WORK TASK —
Below is a listing; repeat exactly the lines from the one containing "Rhea reactions: 2-phenylacetate" to the one containing "Swiss-Prot proteins (1", both included.

(Beginning of LISTED ENTRIES)

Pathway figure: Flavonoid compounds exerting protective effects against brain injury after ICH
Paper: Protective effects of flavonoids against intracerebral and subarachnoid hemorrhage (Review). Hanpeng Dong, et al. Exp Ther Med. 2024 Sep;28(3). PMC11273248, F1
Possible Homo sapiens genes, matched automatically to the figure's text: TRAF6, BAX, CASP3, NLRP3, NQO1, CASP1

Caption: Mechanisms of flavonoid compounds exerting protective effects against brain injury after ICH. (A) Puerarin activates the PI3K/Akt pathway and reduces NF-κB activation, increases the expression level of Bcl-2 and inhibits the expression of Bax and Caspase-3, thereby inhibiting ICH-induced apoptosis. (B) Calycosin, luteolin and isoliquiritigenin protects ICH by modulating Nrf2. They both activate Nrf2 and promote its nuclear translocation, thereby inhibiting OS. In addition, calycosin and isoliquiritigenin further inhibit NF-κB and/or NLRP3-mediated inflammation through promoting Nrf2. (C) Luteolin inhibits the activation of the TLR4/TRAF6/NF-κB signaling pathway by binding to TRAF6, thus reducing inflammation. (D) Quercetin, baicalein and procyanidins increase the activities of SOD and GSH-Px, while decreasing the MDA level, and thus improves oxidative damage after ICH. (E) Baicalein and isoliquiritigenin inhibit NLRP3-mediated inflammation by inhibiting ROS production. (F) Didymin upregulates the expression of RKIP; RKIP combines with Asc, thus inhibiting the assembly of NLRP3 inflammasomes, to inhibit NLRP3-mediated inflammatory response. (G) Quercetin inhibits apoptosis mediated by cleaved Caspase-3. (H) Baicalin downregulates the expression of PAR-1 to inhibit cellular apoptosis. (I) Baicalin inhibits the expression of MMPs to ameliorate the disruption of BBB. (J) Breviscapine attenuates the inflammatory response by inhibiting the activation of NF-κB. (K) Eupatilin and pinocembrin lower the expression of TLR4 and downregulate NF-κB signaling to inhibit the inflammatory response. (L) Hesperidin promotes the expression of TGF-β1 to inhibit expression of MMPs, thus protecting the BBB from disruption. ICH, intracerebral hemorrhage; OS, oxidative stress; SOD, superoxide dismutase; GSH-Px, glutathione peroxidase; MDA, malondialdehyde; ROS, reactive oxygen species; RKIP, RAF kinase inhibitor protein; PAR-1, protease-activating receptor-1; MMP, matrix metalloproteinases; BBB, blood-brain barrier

(End of LISTED ENTRIES)
(Beginning of LISTED ENTRIES)

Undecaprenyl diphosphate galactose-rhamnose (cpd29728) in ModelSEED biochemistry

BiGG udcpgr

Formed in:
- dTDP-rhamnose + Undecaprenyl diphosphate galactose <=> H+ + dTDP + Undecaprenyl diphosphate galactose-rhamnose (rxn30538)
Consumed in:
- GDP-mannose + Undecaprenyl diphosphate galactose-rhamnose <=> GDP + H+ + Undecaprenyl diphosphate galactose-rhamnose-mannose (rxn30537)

(End of LISTED ENTRIES)
(Beginning of LISTED ENTRIES)

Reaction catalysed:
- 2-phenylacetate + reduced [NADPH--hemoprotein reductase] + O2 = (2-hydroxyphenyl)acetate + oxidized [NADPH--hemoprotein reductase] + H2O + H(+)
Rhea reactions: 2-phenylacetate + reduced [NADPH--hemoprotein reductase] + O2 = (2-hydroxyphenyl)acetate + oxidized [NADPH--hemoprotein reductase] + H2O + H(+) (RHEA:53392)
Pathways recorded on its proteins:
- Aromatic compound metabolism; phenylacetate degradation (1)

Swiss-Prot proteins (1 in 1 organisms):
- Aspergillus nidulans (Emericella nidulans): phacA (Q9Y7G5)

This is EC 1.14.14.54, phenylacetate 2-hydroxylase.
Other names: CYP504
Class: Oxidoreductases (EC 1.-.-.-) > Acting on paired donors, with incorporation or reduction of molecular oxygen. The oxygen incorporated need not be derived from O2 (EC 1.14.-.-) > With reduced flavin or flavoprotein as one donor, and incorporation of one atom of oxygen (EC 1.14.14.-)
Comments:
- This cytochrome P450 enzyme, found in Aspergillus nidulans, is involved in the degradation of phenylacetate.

(End of LISTED ENTRIES)

FINISHED EXERCISE —
Rhea reactions: 2-phenylacetate + reduced [NADPH--hemoprotein reductase] + O2 = (2-hydroxyphenyl)acetate + oxidized [NADPH--hemoprotein reductase] + H2O + H(+) (RHEA:53392)
Pathways recorded on its proteins:
- Aromatic compound metabolism; phenylacetate degradation (1)

Swiss-Prot proteins (1 in 1 organisms):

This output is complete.